You can read Jerry Coyne's entire piece here. But yes, this is crazy. This is inflicting mythology on science. This is guilt-tripping/gaslighting a whole nation into bad science and pseudoscience. This is exactly like NASA consulting creationists. Scientifically, it is exactly like that. No matter how horribly the Māori were treated by European colonists, suffering does not magically convey knowledge of astronomy, mathematics, physics, engineering, and all the other shit relevant to space exploration. Look up Māori mythology. See how it meshes with Western science. This is that word I keep coming back to when I speak of the mania of wokeness - this is lunacy.

And on that note, I leave you with something thay doesn't make my head hurt, Lydia on her sixth birthday.

Later Tater Beans,
Aunt Beast

10:17 a.m.

Not with a whimper, but with a buncha Bolshevik wannabes. (306)

Sunny today. Our high was 91F.

I tossed out what I'd written on "Where There Should Be Something, There Is Nothing" and began something else called "The Moment Under the Moment." And I might have made some decent progress, but I'd slept less than three hours. Which kind of set the tone for the whole damn day. It was all depression, exhaustion, anger, and anxiety.

I spent some time cleaning my paleo' workspaces at home. And I watched crows trying to eat a freshly dead armadillo in the driveway. And it was Lydia's sixth birthday.

On Facebook I said:

Expunging marxist-leninist doctrine/indoctrination from the US educational system, both secondary and college, by any means necessary. This will be at the top of my priorities in the coming presidential edlection. How the fuck did it come to this? (Rhetorical question.)

Oh, and quoted the Walker Bros. (1966):

"Emptiness is the place you're in.
There's nothing to lose but no more to win.
The sun ain't gonna shine anymore.
The moon ain't gonna rise in the sky..."

Because I couldn't get the lyrics out of my head.
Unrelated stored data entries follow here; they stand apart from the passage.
Lysine metabolism in an organism or community that the file does not name
Subsystem of SRR9222409.asm1 (Gibbons-Lab/2021_microbiome_course_data), a genome-scale metabolic model of an organism or community that the file does not name. It holds 3 reactions and 1 gene.
The model file names no subsystems; reactions are grouped by the subsystem or pathway that their identifiers have in BiGG, VMH, KEGG or MetaCyc.

- 2 Oxoadipate + H+ + Lipoamide → S-Glutaryldihydrolipoamide + CO2 in the cytosol. 2 Oxoadipatelipoamde 2 oxidoreductase decarboxylating and acceptor succinylating (EC 1.2.4.2), encoded by k141_27_78.
- S-Glutaryldihydrolipoamide + CoA ⇌ Dihydrolipoamide + Glutaryl-CoA mitochondria in the cytosol. Glutaryl CoAdihydrolipoamide S succinyltransferase (EC 2.3.1.61), encoded by k141_27_78.
- FAD + Glutaryl-CoA mitochondria + H+ → Crotonoyl-CoA + CO2 + FADH2 in the cytosol. Glutaryl-CoA dehydrogenase (citosol) (EC 1.3.8.6, 1.3.99.7), no gene assigned.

On Twitter I prognosticated:

I predict that, at most, we have six months until we face an AI crisis that will threaten many lives.

I think I was being optimistic.

And here, Douglas Murray writes on John Keats ~ "Things Worth Remembering: An Ode to a Delicate Soul."

Jonathan Turley writes about the woke's "war on comedy":

For the most part, the war on comedy is working. For nearly a decade, many leading comedians have avoided performing on college campuses because they simply have no material that will avoid triggering one group or another. Six out of ten students in a 2020 survey said offensive jokes can constitute hate speech.

Activists are converting much of the world into their own humorless, ticked-off image. It is hard to enrage others through identity politics if some comedian is making fun of different identities. So the message has become that there’s nothing funny about identity. Satire is now viewed by some as a vehicle for objectification, subjugation and alienation.

These are the modern versions of the Puritans and Victorians, imposing their own rigid demands on artists and writers to conform to their own social values.

Please visit the Dreaming Squid shop. Thanks.

Later Tater Beans,
Aunt Beast

1:51 p.m.

Not with a whimper, but a 'duh.' (305)

Sunny today. Our high was 88F.

That's getting summery.

I slept too much, which is highly unusual, and threw the whole day off. I got nothing written, except a simple email I've been trying to get around to for weeks.

I did finish reading John Farrier's very excellent Foot Prints: In Search of Future Fossils, and that ought to count for something.

My anger at stupidty, and how that stupidty is has begun to eat away at the integrity of the sciences, that's not helping. I spend my days and nights angry. I go to sleep angry. I wake angry.

Please have a look at the Dreaming Squid Sundries shop. Thanks.

1. I saw something that struck me as both odd and infuriating. From SkyNews, "Transgender cyclist Emily Bridges has accused British Cycling of 'furthering a genocide' after the organisation said it would prevent transgender women from competitive female events." Now, this is patently absurd, and, wosre yet, it is a horrific insult to actual victims of genocide. Genocide is generally defined as the deliberate killing of a large number of people from a particular nation or ethnic group, with the intent of obliterating that nation or group. It is not telling someone they cannot compete in a cycling competition because, truthfully, they have an unfair advantage over other participants. Ms. Bridges is not dead, last I heard. She is free to compete with those over whom she does not have an unfair advantage, and she owes a lot of people an apology. Oh, she also referred to those who excluded her as "literal Nazis, conspiracy theorists," which, of course, calls her understanding of the English language still further into doubt and leads to the need for additional apologies. Moral: Don't be silly.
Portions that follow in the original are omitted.